Calculate the energy (in kJ/mol) required to remove the electron in the ground state for each of the following one-electron species using the Bohr model.
(a) He+
kJ/mol
(b) Li2+
kJ/mol
To calculate the energy required to remove an electron in the ground state for each one-electron species using the Bohr model, we can use the following formula:
E = -13.6 / n^2
where E is the energy, n is the principal quantum number for the electron's energy level.
For the first case, He+:
(a) He+ has an atomic number of 2, which means it only has one electron.
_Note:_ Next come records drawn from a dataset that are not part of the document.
Targets supported by HITS-CLIP (1393):
ANKRD28, SLA, PINK1, CDH18, EZR, PUM2, MTMR10, DTNA, BRPF3, VPS13A, CD53, RFFL, RAPGEF6, MPP2, ANKRD50, PPIG, TOR1AIP2, ABL1, PLAG1, TULP3, NFAT5, ACTR10, MAML2, NFIC, DMTF1,
DNAJA2, PRKCE, CEPT1, PURB, SLC25A3, RBM15, ENSG00000254692, NAV2, SAMD4B, CNOT1, TRAM2, ANKAR, BAZ2B, CCNY, ENSG00000273269, FMR1, PPP1R16B, EOGT, KDM7A, ENSG00000267618, FAM151B, ZNF727, LYSMD2, ASPM, TIA1,
ATF7IP, RAB11FIP2, ARHGAP39, ADAMTS9, LARP4B, MAGI1, PAPOLG, HERC1, EPHA7, ENSG00000287694, CCT6A, DDX18, ST8SIA4, ENSG00000256500, AASDHPPT, ST18, PPP4R2, MASTL, TOGARAM1, VPS13B, MED12L, KCNQ3, POMK, NRARP, LDHA,
DGKH, HNRNPK, MAP2, MAML1, LRBA, PDE1A, IER5, ENSG00000285791, SCUBE2, OGDH, OSER1, KCNH1, ETS2, VIRMA, ATF2, CASC3, TNPO1, CGNL1, MYLIP, ARFGEF1, COG5, MRPL3, YWHAE, SCN1B, CLPTM1,
STK38L, NAP1L1, PDE7A, NRP1, INO80, PBK, ZNF106, TUG1, RIMS1, ZDHHC21, OGA, PRPF4, CHST2, MAN2A1, LONRF2, UBE3C, NLGN1, PBX2, MRPL45, EFCAB14, RAB5A, MOV10, GGNBP2, COPB2, AASDH,
PRKAA2, TAF3, PLXNC1, TPMT, ID1, SYNCRIP, GUCY1A1, CNOT8, WDR48, SLC32A1, GPHN, ZNF609, RALYL, RPRD2, BICD2, DDI2, UBE2H, ARL4C, DYNC1LI2, LYSMD3, LGALSL, RNF180, FLI1, IQCJ-SCHIP1, RORA,
WASL, GPR27, TRIM33, RALGDS, NR2F2, LAMC1, TLR5, ZNF736, CNBP, NEK7, PGK1, ITPRID2, BTBD8, SLC27A3, DDX50, NUP153, SERINC5, AZI2, POT1, FAXC, IQSEC1, TMEM33, MLLT10, ATXN1, EVI2A,
CAMTA1, PHTF2, DTL, SNAI2, PALLD, CRB1, DPP8, MSRA, SH3BP5L, ARNT2, RFK, ANO4, RAB7A, RBM5, TRPC1, ZFYVE21, PCGF5, TRA2B, ZNF454, MLLT6, CTTNBP2NL, ECT2, ELK3, GABARAPL2, UNC45A,
TAX1BP1, PCDHB7, EPS15L1, RGMB, DDX3Y, SUB1, CDC42BPA, RLIM, SLC1A2, FMN1, ZMYM6, PPM1A, MBOAT2, ACSL3, HACD3, EPC1, ATE1, PSMD11, CCDC93, SPRED1, PTCD3, MEF2A, ARHGEF25, DLG2, MEGF9,
MSH3, GPR34, CALD1, RTF1, COL8A1, ENSG00000273217, HMGB1, IMPACT, PLP2, IRF2BPL, KLHL9, CRACD, UBE4B, DCUN1D3, ARNT, TANC2, ZRANB1, UVRAG, EHBP1, PRR14L, FUBP3, SYNGR3, PRKCA, ZNRF2, MSANTD3-TMEFF1,
RAB1A, MLLT11, SMU1, NR2C2, SDCBP, BZW2, MAU2, EIF4A1, SLC35B3, TTN, USF3, ZDHHC15, FGFR2, RGL1, MORF4L2, TAMM41, ENSG00000274944, MAST1, VEZF1, TTC19, FRYL, LBR, TJP1, ZNF493, CTCF,
USP38, EIF2S3, CNOT6L, CCNE2, CPSF3, KLHL15, DNAJB2, HS6ST2, MTX2, NAB1, HELZ, NASP, VEGFC, FOSL2, PPP1R9A, LRRC4, PKP4, LY75, SF3B1, QTMAN, CAMK2N1, COL14A1, MAP4K3, U2SURP, ABCD3,
ANKRD17, PRR12, MORF4L1, CXXC5, YWHAB, ACBD3, SIRPA, ACVR1, OXR1, VCP, SUPT20H, VKORC1L1, KRT8, TBC1D22B, ERBB3, CAND1, CMTM4, BRAF, UBE2G1, HAPSTR1, BCL6, SRSF1, RNF138, NCKAP1, MTHFD2,
NAA15, ATP6V1A, CACUL1, MSL1, SDC2, RNF2, DYRK2, ERCC5, IREB2, ST6GALNAC3, FKBP1A, DDR2, TES, TTC1, FANCL, SOCS6, EEA1, ALG9, POLR2K, GATAD2B, MTDH, ENSG00000290263, VMA21, PWWP3A, SPINDOC,
MRPS27, RNF217, PRDM2, PSAP, VDAC3, SLC38A9, HNRNPD, AMOT, ATAD5, BTRC, AKIRIN2, CHD9, DACH1, MTMR1, GLS, HHIP, CHSY1, SPOPL, HCFC2, AGFG1, PCLO, USP15, ENSG00000282034, YES1, EGLN1,
VEGFA, ATP10D, RAB10, ZNF704, KLHL20, ATRX, TM9SF1, ARID4B, NOVA1, BRD4, DEK, PGAP1, FBXO11, TUT4, DLST, KPNA3, TAF4B, PSIP1, DNAAF9, ABCC10, PPP6C, DCUN1D4, TENM3, NRAS, UBR1,
LAMTOR3, MARCHF5, TMEM243, FEM1C, SLC25A40, HERPUD1, GLG1, CCDC47, CDK6, ARHGAP35, R3HDM1, AUH, TESMIN, SPAG9, NACC2, MED13L, KIAA1328, ELK4, ID4, INSIG1, ZNF12, SMARCA5, KIAA1217, ABAT, DOCK10,
ARMCX1, LRRK1, HIBCH, BAZ1B, CYLD, HPS5, CARMIL3, CCAR1, AMMECR1L, GABARAPL1, POLR2B, KIAA0408, TTC9C, SCCPDH, EFCAB7, ME2, NFYB, NAMPT, WASF3, CAMKK2, DAAM1, QSER1, XIAP, FZD6, SCAF8,
AP3S1, COPA, KDM6A, APBB2, DBNDD2, BCL2L2, MECOM, MKLN1, AGO3, ATP5MJ, THOC2, NYAP2, ZSWIM4, EPM2AIP1, SGTB, TADA1, RTN1, ARG2, CACYBP, IVNS1ABP, EPB41L4A, CPSF2, API5, SRSF3, MARCHF6,
CGGBP1, MGA, RPS6KA3, USP46, COL12A1, REPS2, MAPK9, CASKIN1, ZBTB18, VPS35, NUS1, SYS1-DBNDD2, KIF5C, OGT, CCNL2, PRDX1, FNIP2, DPY19L4, SREK1IP1, HIVEP2, CYFIP1, ZNF592, VANGL2, NBDY, MAGT1,
PODXL, SLC6A15, RSF1, NPY, ATP6V1C1, KDM2A, NFX1, SLC35B4, SPATA13, ANO10, ROCK1, B3GALT1, STYX, ABCG4, SEL1L, NR1D1, PAPOLA, FHDC1, SCAMP1, CRABP2, EIF3H, ID2, A2M, CUL1, PRMT2,
SEPTIN2, DCX, DOCK11, KANSL2, C9orf72, ZNF281, FSD1L, KBTBD7, MACF1, ASAH1, EPHA6, CCDC186, KLHDC2, SET, ZMYM4, PANK3, SYTL2, JAG1, RNF144A, FKBP5, RUNDC3B, BPTF, CFH, NOMO3, ROCK2,
RNF145, MAP4K4, PACS1, CCDC184, ASAP1, ARGLU1, ABHD3, SLC17A5, CREB1, IRS2, SPAST, EIF1AX, LHFPL2, IGFBP5, TRIM37, PTPN4, APPBP2, PPP1R12A, ERGIC2, SNAP91, GNAI3, IL1RAPL1, NRXN3, EML4, WDR75,
PRELID1, TIMM13, ELAPOR2, MRPL51, SORCS3, ITPR1, SIX4, TRIP12, NHLRC2, ELP1, FSTL1, RNF139, CDKN2AIP, DDHD2, CDK19, NUP160, PHACTR4, AGPAT5, SIK2, KLHL29, PLK4, PTBP3, TP53BP1, NDUFAB1, NAP1L3,
ENC1, PDCD6IP, SLC30A1, MED14, PBXIP1, FBXO38, INSIG2, EXOC5, RBM26, HSD17B12, LEPROTL1, TET3, UPF2, GRIA3, STX7, TMSB10, CDK17, CSDE1, ADARB2, PDE5A, RIC1, ABHD2, DPM1, ZFAND6, EIF2AK3,
TACC1, LMLN, CCND2, CHD6, HSPD1, DERL1, HMGCS1, B4GALT6, XRN2, CIAO2A, MORC3, QKI, SLTM, FBXO25, ESRRG, SUPV3L1, LDLRAD3, TFAP4, INPP5F, NOMO1, PEX5L, DNAJC13, STAMBPL1, B3GNT2, SAMD8,
SIRT1, TFAM, WDR47, TIAL1, PRTG, EIF4G3, SLC30A4, ATRNL1, BMPR1B, CCNYL1, MIER3, ZSWIM6, ABCA1, RABGGTB, FAM171A1, SHANK3, SCHIP1, CAMK4, OTUD6B, ZBTB20, SMARCAD1, ZNF664, CREBBP, TET2, DUSP4,
GOLGA7, HIVEP1, TMEM167A, GFRA1, HDIP1, MAP1B, MFHAS1, SRSF7, SGK1, ATG2B, SMURF2, ZBTB37, ARHGAP26, GPCPD1, DVL2, ANTXR1, PKN2, LRIG2, CSMD3, GNB1, ERBIN, MDFIC, SMAD3, ELAVL2, GFOD1,
TBC1D23, UBA6, CARF, NFASC, MAP2K2, INTU, EMP2, YTHDC2, EIF1, ANP32E, TEAD1, MME, PIK3R2, IFT81, CPD, VEZT, PCNA, CNOT7, TNFRSF21, PIAS1, ZNF785, TENT2, BMI1, ARFGEF2, EBF3,
UBN1, LOC128031833, CDYL2, MBTPS1, PTPN11, MSL2, PCM1, PRICKLE1, RBL1, SCN3A, TSNAX, ARL6IP5, TGFBR1, DST, PNN, CPEB2, DPY19L1, PAK2, PMEPA1, MACIR, C6orf62, IRX3, RB1CC1, TIMP3, DOCK4,
RAB8B, SACM1L, ARHGEF7, FAT3, ALDH5A1, COL4A1, WDFY3, ZYG11B, GCN1, ERN1, UBE2F, MAPK14, DSCAM, HSDL1, NEO1, PWWP2A, GLI3, ETNK1, TLE4, FMNL2, SS18L1, ENPP2, ZBTB5, SPRY4, SPOCK1,
MEF2C, ANKHD1, UNC50, PRICKLE2, PRKACB, SCRN1, DOCK1, MYCBP, MFAP3L, ENSG00000285897, AKAP11, SLC12A2, LY75-CD302, STARD13, TMEM178B, KBTBD2, SLC4A10, BTAF1, SP4, SHANK2, CD46, DHX16, UBR3, KLF12, EPS8,
FIG4, TEX30, POLR2H, TMCC1, EFR3A, BBS7, RBBP7, ZNF451, LRRC59, RALA, CYP1B1, RBM12B, MSMO1, AP1AR, GPM6B, CASD1, DNAJB9, ERC2, SETX, RASGEF1A, COX15, FNDC3B, COL1A2, GTF2E1, COL24A1,
EIF3J, ZBTB33, FOXO1, PAXBP1, MAOB, NUDT4, AAK1, RAB21, EPG5, MEGF10, DAGLA, CACNB2, ME1, ARHGAP11A, ENSG00000285932, BRCA2, GKAP1, TTC17, CACNG4, RYBP, TAF2, ABCA5, ANGEL2, AMD1, SCAI,
ARHGAP5, ALYREF, ZBTB39, LRRK2, GON4L, CORO1C, MRE11, CNNM2, ADAM22, KAT6B, LIMA1, PPM1H, VPS13C, ABCE1, MINAR1, MRTFB, OPRK1, GPR37, ENSG00000268173, COX7A2, ANAPC4, HMCN1, TULP4, DSG2, SLC2A1,
ARFGEF3, PPP3CB, CLK1, PPIL4, MARK3, PPAT, ARID5B, AP4B1, CDC123, PPP1CB, NF1, NIPA1, MYEF2, PARD3, HNRNPA2B1, TAOK3, KCNQ5, RYR2, PPP3CA, TSN, MTARC1, FARSB, DYNC1I2, R3HDM2, BMPER,
KLF4, E2F3, WIPI1, COL1A1, GNG4, ITGAV, KBTBD6, ARID2, ACTR3, SERBP1, DNAJC30, GABRB3, KCNA3, MYBL1, NT5C2, ENSG00000271741, DDHD1, HIGD1A, RLF, BTF3L4, SKIC2, MYO1B, MAP3K9, FBXL17, SENP6,
EYA4, MYCN, KHK, NDUFS1, PTGS2, DPYSL3, CEP44, PPWD1, PELI1, CACNA2D1, CAB39, UBE3A, ADIPOR1, DDX42, PLCXD3, ZDHHC17, KIF13A, ARHGAP12, ELL2, RICTOR, ENSG00000269237, APOLD1, SYT1, TRPS1, USP6NL,
RPGRIP1L, BLTP1, ATRN, GRIN2A, HDAC10, NALCN, PI4KA, PDPK1, SHOC2, PUM1, NIPA2, RPP40, MAST4, FKBP7, EGR1, AKAP6, CPEB3, BIVM-ERCC5, FBXO45, ERC1, AQR, SPTSSA, IL1RAP, SMAD4, SP2,
SNTB2, MAPRE1, GMCL1, TOP1, ENSG00000289694, TM2D3, BACH2, ZNF652, SYNE1, SIPA1L2, LRRN3, ANKRD13A, ZNF644, MBNL1, DMXL2, LARP1B, ZDHHC13, NAA16, LMO2, WAC, CLUH, RC3H1, PHF6, STRBP, DYM,
FZD3, ERMP1, ZNF236, ENSG00000266086, AKAP13, VXN, MBNL2, CDK8, PIP4P2, KANK1, AGPAT3, GIT2, PFKFB3, PHF13, PGM2L1, WEE1, ATM, RNF43, BMPR2, PITHD1, CNTN1, TFDP2, ZNF292, DENND2B, GABPB1,
CLPX, ALCAM, SNRPD1, EFHC1, SELENOP, UNC80, GFPT1, SAP30L, OSBPL8, PRDM8, SOX6, DCTN6, CREM, NRXN1, GPR12, FNDC3A, ZNF430, FAIM, IPPK, STK4, CNKSR2, AKT3, DNASE1L1, CIRSR, GSK3B,
B3GALNT2, TNKS2, ANK3, CLIP1, COBLL1, NXT2, MAP4K5, FEM1B, RAB2A, JAK2, MNAT1, FAM135B, OPA1, MALRD1, WNT5A, ZC3HC1, ASXL1, CILK1, KBTBD8, NDRG3, VASH2, GRM3, GARS1, ETAA1, COPS8,
CDK2, NBEAL1, PCDH7, TNPO2, PHIP, HOXA7, ZMYM2, COPG2, LRP8, TMEM164, MET, ITFG2, SVIL, MITF, AKAP10, GRM5, MAP3K15, PHF3, BRSK2, DMXL1, PBX3, SORL1, LRP6, HEATR5A, OTUD7B,
KCTD16, ARPC5, KLHL2, BTD, TENT4B, TMED9, POU6F1, BTG3, HOMER1, ZZEF1, PRRC2B, FLRT2, YAP1, LRRC4C, SYDE2, CUL5, SORT1, SKI, TRERF1, MTF2, ATP11B, CTHRC1, NIPBL, DUSP1, ENSG00000258864,
GPR158, ST8SIA3, CWF19L2, ACTN4, CASKIN2, SASH1, SULF2, GLRX, CEMIP, MINDY3, CHL1, SYT16, CYBB, SOX9, FAM107B, ITM2C, DLC1, KRAS, ARK2C, USP25, INTS10, RRAGD, VWA8, FERMT2, KCNC2,
FOXN3, RNF24, JMY, APH1A, UBE2D1, UBQLN1, TAPT1, RNF152, ENSG00000289697, BHLHE40, NUFIP2, ENSG00000255330, RANBP2, UBE2O, RYK, RBFOX2, FUBP1, STXBP6, LRRTM4, ZDHHC5, JUND, NCBP3, MAPK10, SAR1A, TRO,
NSD3, TMEM35A, PHLDA1, CHKA, SPINT2, KLF3, CHD7, HOOK3, HOMEZ, PPP4R3B, ETV1, JAKMIP3, WIZ, GRIN2B, ENSG00000287856, EEIG1, KIF21A, HIF1A, PAN3, PTPN12, ARMC8, PSMD14, RAMP1, ZBED8, HAT1,
NUP133, WDR26, UBE2J2, ZNF570, VLDLR, PXK, ENSG00000287908, ZNF512, SLMAP, CHD1, CTTNBP2, MATCAP2, RPS6KB1, KIAA1549L, NDFIP1, DCAF6, EFNB1, CDC42, ZW10, ZNF608, PPP1R14C, PTPRU, PHLPP1, SPRY2, MAT2B,
AKTIP, IBTK, TACC2, PHF20L1, WTAP, SEMA5A, FNIP1, RSBN1, ABI2, DHX9, RNF20, BICRAL, ENSG00000258529, GULP1, UVSSA, DNAJB14, MAP3K4, MAPKAPK5, TMEFF1, EPB41L4B, NOL11, BTBD10, PSD3, PNRC1, PIK3R3,
TNRC6B, PDAP1, HIPK2, EPB41L1, RNF19B, INTS3, FAM114A2, NAV1, PPP2R5A, AHDC1, DCAF12, PPP1R3F, CLCN3, ADAM10, CDC27, TMEM67, SEC23IP, NECTIN4, STARD7, MAPK1IP1L, CLIC4, TTBK2, LRPPRC, POLR3D, CCNI,
TRIM56, BRD1, SOX11, MEX3A, UBE2N, LONRF1, FAM120C, CLSTN3, EEF1A2, RSC1A1, KANSL1, HYCC2, ADAM23, CHML, NEGR1, TMEM181, PPP2R5C, CKAP5, HMG20A, ATXN7L3B, GPR137C, JAZF1, ART3, TMEM170B, SCN9A,
CBX6, BNIP2, MEAF6, ARCN1, RHOA, SIPA1L1, COL13A1, POLR2D, REV3L, INHBB, ITPK1, SEC24A, DOCK3, SSX2IP, USP9X, SLC71A2, FOXG1, ASXL2, COX6C, ZNF827, TBC1D10A, THBS2, PDE1C, USP9Y, CDKL2,
CCSER2, H4C13, PDCD10, LSM14A, CADPS, TSC22D1, RAB8A, HPCAL1, GPRASP1, PDZD2, MAN1A1, GNA11, SLC25A16, SRGAP2, STXBP5, ZBTB43, RAB6A, STX2, ZNF805, CTDSPL2, E2F8, OGFRL1, ELAVL1, CALM1, RHOT1,
DIAPH2, DLD, DDX47, DCC, HSP90B1, ZBTB16, ERF, IRS1, STRN3, TSPAN13, DUSP28, CFL2, GLCCI1, CP, SRR, NEDD4, UHMK1, ABTB2, ADCY3, ENSG00000283321, WNK1, BDNF, ONECUT2, KIF18A, SGMS1,
CYP26B1, SENP7, KIF2A, PCDH19, PTN, NUP58, ZMYND8, GRM7, NR3C1, RPL37, BBS10, CNTNAP4, BOD1L1, ZFHX4, ARHGEF3, GHITM, SOCS7, TNFRSF10B
PMC9528698-NIHMS1835045-supplement-Supp Table 45 5.xlsx-TTN control-Gene TTN
Homo sapiens, Enrichr library Rummagene kinases

Study: PMC9528698
Set type: gene sets mined from supplementary tables of open-access papers
Resource: https://rummagene.com/

Genes (43):
KCNMA1, INSR, NPPB, PDE3A, CPM, ST8SIA5, P2RY12, ELMO1, GLIS3, PTPRG, MAN1A1, OGFRL1, WASHC2C, ANKRD16, WASHC2A, GALNT2, CCNG2, ACTA1, ZBTB16, CCND3, PPARGC1A, GRB10, CHPT1, USF2, ALOX15B,
A2M, TXNIP, RYR2, PDK4, RPS6KA2, CSGALNACT1, DOCK5, HHAT, FKBP5, IGSF21, PDGFB, NHSL1, FMN1, MPP7, PKP2, BACH2, SORT1, ZNF385B
GO term: tooth eruption
Species: Macaca mulatta
Database: Gene Ontology annotations
Description: The tooth development process in which the teeth enter the mouth and become visible.
Identifier: GO:0044691
Parent terms: is a animal gross anatomical part developmental process; part of odontogenesis
Aspect: biological process
Evidence codes: IEA electronic annotation

Genes annotated directly (1):
- FAM20A (FAM20A golgi associated secretory pathway pseudokinase): involved in, IEA
SSNA1
Homo sapiens, miEAA, miRTarBase mature

microRNAs (3):
hsa-miR-1-3p hsa-miR-124-3p hsa-miR-193b-3p
increased error-free double-strand break repair
Schizosaccharomyces pombe, PomBase single-locus phenotype annotations

A cellular process phenotype observed in the vegetative growth phase of the life cycle in which the occurrence of double-strand break repair via an error-free mechanism, such as homologous recombination or break-induced replication, is increased.

Identifier: FYPO:0003662
Synonyms: increased error-free double-strand break repair during vegetative growth
Parent terms: is a abnormal double-strand break repair during vegetative growth

Genes whose perturbation gives this phenotype (1):
- mre11 (Mre11 nuclease): mre11delta (deletion, Other) PMID:10373582
LINC02724
Homo sapiens, Enrichr library lncHUB lncRNA Co-Expression

Set type: genes whose expression correlates most with the named gene across public RNA-seq samples
Resource: https://amp.pharm.mssm.edu/lnchub/

Genes (100):
ABCC4, ACAD8, ADPRM, ADRB1, ALDH1A3, ANO7, ARHGAP6, ARHGEF26, ARHGEF6, ASTN2, ATP6V0E2, BAALC, BBS4, BEND4, C1QTNF9B, CAB39L, CAMK1, CAMKK2, CERS1, CHRM1, CHRNA2, CPNE4, CREB3L4, DHRS7, DIP2A,
ENDOD1, FAAH, FAM13C, FYRD1, GDF1, GFAP, GOLM1, HEPACAM, HEPN1, HOXB13, KCND3, KCNN2, KIF5C, KLK3, KLK4, LY6G5C, MAGEH1, MESP1, MIPEP, MLC1, MPI, NAAA, NCAPD3, NFIX, NKX3-1,
NLRP8, NWD1, OGG1, OR51E2, PABPC1L2A, PABPC1L2B, PCNX4, PDLIM5, PLPPR2, PNPLA7, POMT1, PPM1K, PPP3CA, PPP5D1P, PRAC1, PRAC2, RAB39B, RDH11, RFX4, RNF157, RNF41, RPS6KC1, RWDD2A, SEC22C, SIM2,
SLC30A4, SLC45A3, SLC4A4, SMOX, SMS, SPDEF, STARD3NL, STEAP2, TAOK3, TECPR1, TLCD5, TMEFF2, TMEM121B, TMPRSS2, TMSB15A, TRIM36, TRIM68, TRPM4, TRPM8, TRPV6, TSC22D4, TXNDC16, VPS26B, ZNF350, ZNF613
Pancreatic Cyst
Homo sapiens, Enrichr library GeDiPNet 2023

Set type: genes associated with a disease
Resource: http://gedipnet.bicnirrh.res.in/

Genes (24):
- B9D1 (B9 domain containing 1)
- B9D2 (B9 domain containing 2)
- CC2D2A (coiled-coil and C2 domain containing 2A)
- CCND1 (cyclin D1)
- CEP290 (centrosomal protein 290)
- CEP55 (centrosomal protein 55)
- CSPP1 (centrosome and spindle pole associated protein 1)
- DZIP1L (DAZ interacting zinc finger protein 1 like)
- MKS1 (MKS transition zone complex subunit 1)
- NPHP3 (nephrocystin 3)
- OFD1 (OFD1 centriole and centriolar satellite protein)
- PKD1 (polycystin 1, transient receptor potential channel interacting)
- PKHD1 (PKHD1 ciliary IPT domain containing fibrocystin/polyductin)
- RBM8A (RNA binding motif protein 8A)
- RPGRIP1 (RPGR interacting protein 1)
- RPGRIP1L (RPGRIP1 like)
- TCTN2 (tectonic family member 2)
- TMEM107 (transmembrane protein 107)
- TMEM216 (transmembrane protein 216)
- TMEM231 (transmembrane protein 231)
- TMEM67 (transmembrane protein 67)
- VHL (von Hippel-Lindau tumor suppressor)
- WDPCP (WD repeat containing planar cell polarity effector)
- WDR19 (WD repeat domain 19)
regulation of innate immune response (GO:0045088)
Caenorhabditis elegans, WormEnrichr library GO Biological Process AutoRIF Predicted zscore

Set type: genes predicted for the term from their co-expression with genes already linked to it

Genes (200):
aat-5, abts-3, aex-3, akap-1, arcp-1, atln-2, bug-1, C24A8.6, C26D10.6, cab-1, cal-4, camt-1, cdk-14, cdka-1, ceh-14, cfi-1, ckk-1, ckr-2, clip-1, cmk-1, cpna-5, daf-4, daf-5, dgk-1, dgk-3,
dgk-5, DH11.5, dkf-2, dlk-1, dmsr-1, dmsr-8, dop-1, dop-2, dop-5, dyn-1, eat-4, egl-10, egl-19, egl-2, egl-8, exc-7, exp-2, F10E7.9, F20D6.8, F21D12.3, F28C1.3, F28E10.1, F32B5.6, F32B5.7, F46G10.2,
F53C3.5, fbxa-24, flp-15, fmil-1, frm-3, gap-1, gar-2, gbb-1, gbb-2, gfrl-1, glb-17, glb-24, glb-25, gpa-3, gpa-7, gpcp-1, H01G02.3, H10E21.5, hda-4, hif-1, hlh-30, ida-1, igeg-1, ilcr-1, jac-1,
jip-1, jnk-1, jph-1, jun-1, K02A6.3, K05F1.6, K09E9.4, kcc-2, kcnl-1, kin-1, kin-2, kin-29, klp-4, lec-3, let-756, lev-10, lgc-39, lim-9, lin-14, lin-2, lin-59, lite-1, marc-5, mdl-1, mef-2,
mfsd-6, mgl-2, mpz-1, nca-2, ncr-1, ncs-2, ncx-4, nep-11, nep-21, nep-26, nfki-1, nhr-1, nhr-3, nhr-45, nhr-6, nhr-88, nlg-1, nlp-13, nlp-14, nlp-8, nrsn-1, nrx-1, nssp-70, olrn-1, par-1,
pde-1, pde-3, pde-4, pde-6, pdfr-1, pitp-1, plc-1, prhg-1, ptl-1, ptp-1, ptp-3, qui-1, R02F11.2, R05G6.10, R06C1.6, rbf-1, rgs-6, rimb-1, rpy-1, saeg-1, sbt-1, seb-3, sem-4, shl-1, sipa-1,
slo-1, slo-2, sma-9, syd-1, T07F12.4, T12A7.2, T13H5.1, tax-6, tba-5, tent-5, tmc-1, toe-4, tom-1, tpa-1, trk-1, trp-2, tub-2, twk-17, twk-2, unc-10, unc-103, unc-13, unc-14, unc-16, unc-18,
unc-2, unc-36, unc-43, unc-49, unc-51, unc-53, unc-58, unc-64, unc-7, unc-73, unc-77, unc-79, unc-80, unc-9, vhp-1, VM106R.1, xbx-5, Y43F8C.3, Y54G2A.26, ZC581.9, zfh-2, zfp-1, ZK131.11, ZK470.2, zoo-1
microRNA set: HOXB7
Species: Homo sapiens
Database: miEAA, miRTarBase mature

microRNAs (4):
hsa-miR-196a-5p, hsa-miR-196b-5p, hsa-miR-26b-5p, hsa-miR-337-5p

Since it has a positive charge (+1), it means that the electron has been removed once from the neutral helium atom.
Using the formula, we can substitute n = 1:
E = -13.6 / 1^2
E = -13.6 kJ/mol
Therefore, the energy required to remove an electron from He+ in the ground state is -13.6 kJ/mol.
Now, let's move on to the second case, Li2+:
(b) Li2+ has an atomic number of 3, which means it typically has three electrons. However, since it has a positive charge (+2), it means two electrons have been removed from the neutral lithium atom.
Using the formula, we can substitute n = 1:
E = -13.6 / 1^2
E = -13.6 kJ/mol
Therefore, the energy required to remove an electron from Li2+ in the ground state is -13.6 kJ/mol.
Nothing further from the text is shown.